Key Points – SOP for Water-Based Concrete Release Agents

Link## 1. Mechanism and Conditions for Using Water-Based Release Agents

# 1.1 Mechanism of Water-Based Release Agents

Water-based concrete release agents use water as the main medium, dispersing emulsified oils, surfactants, or reactive substances to form an emulsion. Their working principles include physical isolation and chemical isolation.

• Physical isolation: A thin, dense, and continuous protective film forms on the mold surface, preventing direct contact between the concrete and the mold.
• Chemical isolation: Active substances in the release agent react with the mold surface or calcium ions in the concrete to form soluble or low-adhesion soap-like layers, enabling smooth demolding.

Our company’s water-based release agents achieve smooth demolding primarily through physical isolation.

# 1.2 Conditions for Using Water-Based Release Agents

The performance of water-based products is highly affected by environmental conditions, especially temperature.

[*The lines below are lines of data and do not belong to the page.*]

* gnb2 (120057114): guanine nucleotide-binding protein G(I)/G(S)/G(T) subunit beta-2 [K04537]
* 120066763: guanine nucleotide-binding protein subunit beta-5a [K04539]
* 120034244: guanine nucleotide-binding protein G(I)/G(S)/G(O) subunit gamma-5-like [K04542]
* 120033591: guanine nucleotide-binding protein G(I)/G(S)/G(O) subunit gamma-7 [K04543]
* gngt1 (120022120): guanine nucleotide-binding protein G(T) subunit gamma-T1 [K04548]
* 120026989: guanine nucleotide-binding protein G(T) subunit gamma-T1 [K04548]
* 120029516: guanine nucleotide-binding protein G(I)/G(S)/G(O) subunit gamma-T2-like [K04549]
* gngt2a (120034090): guanine nucleotide-binding protein G(I)/G(S)/G(O) subunit gamma-T2a [K04549]
* 120027071: calcitonin gene-related peptide type 1 receptor-like [K04576]
* 120033943: corticotropin-releasing factor receptor 1-like [K04578]
* 120043971: corticotropin-releasing factor receptor 1-like [K04578]
* 120020067: corticotropin-releasing factor receptor 2 isoform X1 [K04579]
* 120055597: corticotropin-releasing factor receptor 2-like [K04579]
* gipr (120018658): glucagon receptor [K04580]
* 120029155: glucagon receptor-like [K04580]
* 120035741: glucagon receptor-like [K04583]
* 120042046: glucagon receptor-like [K04583]
* 120042369: glucagon receptor-like isoform X1 [K04583]
* 120045392: glucagon receptor-like [K04583]
* 120053881: growth hormone-releasing hormone receptor-like [K04584]
* 120055151: growth hormone-releasing hormone receptor-like [K04584]
* 120020649: parathyroid hormone/parathyroid hormone-related peptide receptor-like [K04585]
* pth3r (120045806): parathyroid hormone 3 receptor [K04585]
* 120055330: parathyroid hormone/parathyroid hormone-related peptide receptor-like [K04585]
* 120042732: vasoactive intestinal polypeptide receptor-like [K04589]
* ghrhr2 (120045797): growth hormone releasing hormone receptor 2 [K04589]
* 120052109: pituitary adenylate cyclase-activating polypeptide type I receptor-like [K04589]
* 120054320: pituitary adenylate cyclase-activating polypeptide type I receptor-like [K04589]
* 120027767: vasoactive intestinal polypeptide receptor 2-like isoform X1 [K04590]
* 120038986: vasoactive intestinal polypeptide receptor 2-like [K04590]
* 120050318: vasoactive intestinal polypeptide receptor 2-like isoform X1 [K04590]
* 120055298: vasoactive intestinal polypeptide receptor 2-like [K04590]
* 120031932: guanine nucleotide-binding protein G(i) subunit alpha-1-like [K04630]
* 120049972: guanine nucleotide-binding protein G(i) subunit alpha-1 [K04630]
* 120054047: guanine nucleotide-binding protein G(i) subunit alpha-1-like [K04630]
* 120058769: guanine nucleotide-binding protein G(i) subunit alpha-2 isoform X1 [K04630]
* 120059030: guanine nucleotide-binding protein G(i) subunit alpha-like [K04630]
* 120061057: guanine nucleotide-binding protein G(i) subunit alpha-like [K04630]
* 120061446: guanine nucleotide-binding protein G(i) subunit alpha-2-like isoform X1 [K04630]
* 120061450: guanine nucleotide-binding protein G(i) subunit alpha-like [K04630]
* 120065173: guanine nucleotide-binding protein G(i) subunit alpha-like [K04630]
* 120065213: guanine nucleotide-binding protein G(i) subunit alpha-2-like [K04630]
* 120065674: guanine nucleotide-binding protein G(i) subunit alpha-2-like [K04630]
* 120066397: guanine nucleotide-binding protein G(i) subunit alpha-1 [K04630]
* 120022604: guanine nucleotide-binding protein G(s) subunit alpha-like [K04632]
* 120054069: guanine nucleotide-binding protein G(s) subunit alpha-like [K04632]
* 120058677: guanine nucleotide-binding protein G(s) subunit alpha isoform X1 [K04632]
* 120059469: guanine nucleotide-binding protein G(s) subunit alpha-like isoform X1 [K04632]
* 120061290: guanine nucleotide-binding protein G(s) subunit alpha-like [K04632]
* 120065672: guanine nucleotide-binding protein G(s) subunit alpha-like isoform X1 [K04632]
* 120025440: guanine nucleotide-binding protein G(q) subunit alpha-like isoform X1 [K04634]
* 120044949: guanine nucleotide-binding protein G(q) subunit alpha-like [K04634]
* 120050950: guanine nucleotide-binding protein G(q) subunit alpha isoform X1 [K04634]
* 120063082: guanine nucleotide-binding protein G(q) subunit alpha-like [K04634]
* 120051806: guanine nucleotide-binding protein subunit alpha-11-like [K04637]
* 120054470: guanine nucleotide-binding protein subunit alpha-11-like [K04637]
* 120042580: guanine nucleotide-binding protein subunit alpha-13 isoform X1 [K04639]
* 120054780: anti-mullerian hormone [K04665]
* 120017601: bone morphogenetic protein receptor type-1A-like isoform X1 [K04673; EC 2.7.11.30]
* 120046532: bone morphogenetic protein receptor type-1A-like isoform X1 [K04673; EC 2.7.11.30]
## Genes
- E8A73_010450: HAMP domain-containing histidine kinase [K07636; EC 2.7.13.3]
- E8A73_015940: HAMP domain-containing histidine kinase [K07636; EC 2.7.13.3]
- E8A73_019305: PocR ligand-binding domain-containing protein [K07636; EC 2.7.13.3]
- E8A73_048000: cell wall metabolism sensor histidine kinase WalK [K07636; EC 2.7.13.3]
- E8A73_025595: response regulator transcription factor [K07657]
- E8A73_047995: response regulator transcription factor [K07657]
- E8A73_011940: response regulator transcription factor [K07658]
- E8A73_011065: alkaline phosphatase D family protein [K01113; EC 3.1.3.1]
- E8A73_020010: alkaline phosphatase D family protein [K01113; EC 3.1.3.1]
- E8A73_048005: alkaline phosphatase D family protein [K01113; EC 3.1.3.1]
- E8A73_048010: PstS family phosphate ABC transporter substrate-binding protein [K02040]
- E8A73_009740: response regulator transcription factor [K07661]
- E8A73_005810: trypsin-like peptidase domain-containing protein [K04771; EC 3.4.21.107]
- E8A73_018165: trypsin-like peptidase domain-containing protein [K04771; EC 3.4.21.107]
- E8A73_043580: S1C family serine protease [K04771; EC 3.4.21.107]
- E8A73_047500: Do family serine endopeptidase [K04771; EC 3.4.21.107]
- E8A73_042375: HAMP domain-containing protein [K07641; EC 2.7.13.3]
- E8A73_042370: response regulator transcription factor [K07663]
- E8A73_038975: efflux RND transporter periplasmic adaptor subunit [K07799]
- E8A73_038970: efflux RND transporter permease subunit [K07788]
- E8A73_046990: response regulator transcription factor [K07665]
- uraH (E8A73_001100): hydroxyisourate hydrolase [K07127; EC 3.5.2.17]
- msrP (E8A73_003830): protein-methionine-sulfoxide reductase catalytic subunit MsrP [K07147; EC 1.8.-.-]
- E8A73_003835: sulfoxide reductase heme-binding subunit YedZ [K17247]
- E8A73_005965: sigma-70 family RNA polymerase sigma factor [K02405]
- E8A73_023770: sigma-70 family RNA polymerase sigma factor [K02405]
- E8A73_030120: sensor histidine kinase KdpD [K07646; EC 2.7.13.3]
- E8A73_030115: response regulator [K07667]
- kdpA (E8A73_030135): potassium-transporting ATPase subunit KdpA [K01546]
- kdpB (E8A73_030130): potassium-transporting ATPase subunit KdpB [K01547; EC 7.2.2.6]
- kdpC (E8A73_030125): potassium-transporting ATPase subunit KdpC [K01548]
- E8A73_043235: COX15/CtaA family protein [K02259; EC 1.17.99.9]
- dnaA (E8A73_017540): chromosomal replication initiator protein DnaA [K02313]
- E8A73_031325: DUF2156 domain-containing protein [K14205; EC 2.3.2.3]
- E8A73_004600: response regulator transcription factor [K14981]
- E8A73_009735: HAMP domain-containing protein [K18072; EC 2.7.13.3]
- E8A73_024125: hypothetical protein [K01644; EC 4.1.3.34]
- E8A73_021310: NAD(P)-binding domain-containing protein [K00027; EC 1.1.1.38]
- E8A73_013865: ABC transporter ATP-binding protein [K09697; EC 7.2.2.4]
- E8A73_023850: ATP-binding cassette domain-containing protein [K09697; EC 7.2.2.4]
- E8A73_023845: ABC transporter permease [K09696]
- E8A73_043595: fatty acid desaturase [K10255; EC 1.14.19.23, 1.14.19.45]
- tadA (E8A73_011080): Flp pilus assembly complex ATPase component TadA [K02283; EC 7.4.2.8]
- tadA (E8A73_032775): Flp pilus assembly complex ATPase component TadA [K02283; EC 7.4.2.8]
- glnD (E8A73_030670): [protein-PII] uridylyltransferase [K00990; EC 2.7.7.59]
- E8A73_018105: P-II family nitrogen regulator [K04751]
- glnA (E8A73_018100): type I glutamate--ammonia ligase [K01915; EC 6.3.1.2]
- E8A73_035830: glutamine synthetase family protein [K01915; EC 6.3.1.2]
- E8A73_007395: sigma-54-dependent Fis family transcriptional regulator [K02584]
- E8A73_010645: sigma-54-dependent Fis family transcriptional regulator [K02584]
- E8A73_036335: sigma-54 dependent transcriptional regulator [K02584]
- E8A73_023605: two-component sensor histidine kinase [K07709; EC 2.7.13.3]
- E8A73_026775: GAF domain-containing protein [K07709; EC 2.7.13.3]
- E8A73_026195: sigma-54 dependent transcriptional regulator [K07714]
- E8A73_030830: sigma-54 dependent transcriptional regulator [K07714]
- E8A73_039395: TIGR00366 family protein [K02106]
- E8A73_000435: acetyl-CoA C-acetyltransferase [K00626; EC 2.3.1.9]
- E8A73_003380: thiolase family protein [K00626; EC 2.3.1.9]
- E8A73_003950: thiolase family protein [K00626; EC 2.3.1.9]
- E8A73_038060: hypothetical protein [K00626; EC 2.3.1.9]
- E8A73_026445: sigma-54 dependent transcriptional regulator [K02667]
- rpoN (E8A73_017465): RNA polymerase factor sigma-54 [K03092]
- E8A73_026435: type II secretion system GspH family protein [K02650]
- E8A73_026440: prepilin-type N-terminal cleavage/methylation domain-containing protein [K02650]
- E8A73_046865: HAMP domain-containing histidine kinase [K07711; EC 2.7.13.3]
- E8A73_041910: sigma-54 dependent transcriptional regulator [K07715]
- E8A73_046860: sigma-54 dependent transcriptional regulator [K07715]
- E8A73_006250: protein-glutamate O-methyltransferase CheR [K00575; EC 2.1.1.80]
- E8A73_009800: protein-glutamate O-methyltransferase CheR [K00575; EC 2.1.1.80]
- E8A73_019020: hypothetical protein [K00575; EC 2.1.1.80]
- E8A73_024180: protein-glutamate O-methyltransferase CheR [K00575; EC 2.1.1.80]
- E8A73_026330: protein-glutamate O-methyltransferase CheR [K00575; EC 2.1.1.80]
- E8A73_030665: chemotaxis protein [K00575; EC 2.1.1.80]
- E8A73_035005: hypothetical protein [K00575; EC 2.1.1.80]
- E8A73_036220: protein-glutamate O-methyltransferase CheR [K00575; EC 2.1.1.80]
- E8A73_001140: PAS domain S-box protein [K13924; EC 2.1.1.80, 3.1.1.61]
- E8A73_020755: PAS domain-containing protein [K13924; EC 2.1.1.80, 3.1.1.61]
- E8A73_045750: PAS domain S-box protein [K13924; EC 2.1.1.80, 3.1.1.61]
- E8A73_004900: methyl-accepting chemotaxis protein [K03406]
- E8A73_012945: hypothetical protein [K03406]
- E8A73_034995: hypothetical protein [K03406]
- E8A73_036210: MCP four helix bundle domain-containing protein [K03406]
- E8A73_044720: MCP four helix bundle domain-containing protein [K03406]
- E8A73_047695: HAMP domain-containing protein [K03406]
- E8A73_006235: chemotaxis protein CheW [K03408]
- E8A73_006240: chemotaxis protein CheW [K03408]
- E8A73_009785: chemotaxis protein CheW [K03408]
- E8A73_009805: chemotaxis protein CheW [K03408]
- E8A73_019015: chemotaxis protein CheW [K03408]
- E8A73_019025: chemotaxis protein CheW [K03408]
- E8A73_026345: chemotaxis protein CheW [K03408]
- E8A73_035000: chemotaxis protein CheW [K03408]
- E8A73_035010: chemotaxis protein CheW [K03408]
- E8A73_036215: chemotaxis protein CheW [K03408]
- E8A73_002175: Hpt domain-containing protein [K03407; EC 2.7.13.3]
- E8A73_006230: chemotaxis protein CheA [K03407; EC 2.7.13.3]
- E8A73_009780: response regulator [K03407; EC 2.7.13.3]
- E8A73_019035: response regulator [K03407; EC 2.7.13.3]
- E8A73_026350: chemotaxis protein CheW [K03407; EC 2.7.13.3]
- E8A73_035015: response regulator [K03407; EC 2.7.13.3]
- E8A73_036205: chemotaxis protein CheA [K03407; EC 2.7.13.3]
- E8A73_006225: response regulator [K03413]
- E8A73_009610: response regulator [K03413]
- E8A73_020220: response regulator [K03413]
- E8A73_026355: response regulator transcription factor [K03413]
- E8A73_028110: response regulator [K03413]
- cheB (E8A73_006255): chemotaxis-specific protein-glutamate methyltransferase CheB [K03412; EC 3.1.1.61, 3.5.1.44]
- cheB (E8A73_009775): chemotaxis-specific protein-glutamate methyltransferase CheB [K03412; EC 3.1.1.61, 3.5.1.44]
- E8A73_019040: response regulator [K03412; EC 3.1.1.61, 3.5.1.44]
- E8A73_020760: chemotaxis protein CheB [K03412; EC 3.1.1.61, 3.5.1.44]
- E8A73_024175: chemotaxis protein CheB [K03412; EC 3.1.1.61, 3.5.1.44]
- cheB (E8A73_026325): chemotaxis-specific protein-glutamate methyltransferase CheB [K03412; EC 3.1.1.61, 3.5.1.44]
- E8A73_029145: chemotaxis protein CheB [K03412; EC 3.1.1.61, 3.5.1.44]
- E8A73_035020: response regulator [K03412; EC 3.1.1.61, 3.5.1.44]
- E8A73_019710: GAF domain-containing protein [K11354; EC 2.7.13.3]
- E8A73_036055: GAF domain-containing protein [K11354; EC 2.7.13.3]
- E8A73_027695: response regulator [K11443]
- E8A73_045000: response regulator [K13584]
- E8A73_001860: Crp/Fnr family transcriptional regulator [K10914]
- E8A73_017425: Crp/Fnr family transcriptional regulator [K10914]
- E8A73_047095: cyclic nucleotide-binding domain-containing protein [K10914]
- E8A73_018015: HAMP domain-containing histidine kinase [K15011; EC 2.7.13.3]
- E8A73_042085: sensor histidine kinase [K15011; EC 2.7.13.3]
- E8A73_018020: response regulator [K15012]
- E8A73_042080: DNA-binding response regulator [K15012]
- E8A73_013050: cytochrome ubiquinol oxidase subunit I [K00425; EC 7.1.1.7]
- E8A73_013045: cytochrome d ubiquinol oxidase subunit II [K00426; EC 7.1.1.7]
- E8A73_022675: TolC family protein [K12340]
- E8A73_027640: TolC family protein [K12340]
- E8A73_035345: TolC family protein [K12340]
- E8A73_038665: TolC family protein [K12340]
- E8A73_047935: TolC family protein [K12340]
- E8A73_002745: cyclic nucleotide-binding domain-containing protein [K19620]
- E8A73_017850: cyclic nucleotide-binding domain-containing protein [K19620]
- E8A73_035900: polysaccharide biosynthesis/export family protein [K01991]
- E8A73_005110: hypothetical protein [K01051; EC 3.1.1.11]
- E8A73_004265: glycoside hydrolase family 5 protein [K01179; EC 3.2.1.4]
- E8A73_006040: glycoside hydrolase family 9 protein [K01179; EC 3.2.1.4]
- E8A73_008750: glycoside hydrolase family 5 protein [K01179; EC 3.2.1.4]
- E8A73_044025: FecR domain-containing protein [K07165]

When the ambient temperature is below the minimum operating range, the evaporation rate of water slows down significantly, preventing the release agent from forming a proper film within a reasonable time. If concrete is poured before film formation, the mixture may absorb the release agent, leading to adhesion failure.

Conversely, when the temperature exceeds the maximum operating limit, water evaporates too quickly, causing uneven coating and leaving residues of active substances on the mold surface. This not only reduces release performance but can also damage the concrete surface quality.

Water-based concrete release agents should be stored in a cool, dry, and shaded area. Our laboratory data show an effective working temperature range of 5–40°C. However, feedback from our northern clients indicates that the product can still perform reliably even at 0°C during winter.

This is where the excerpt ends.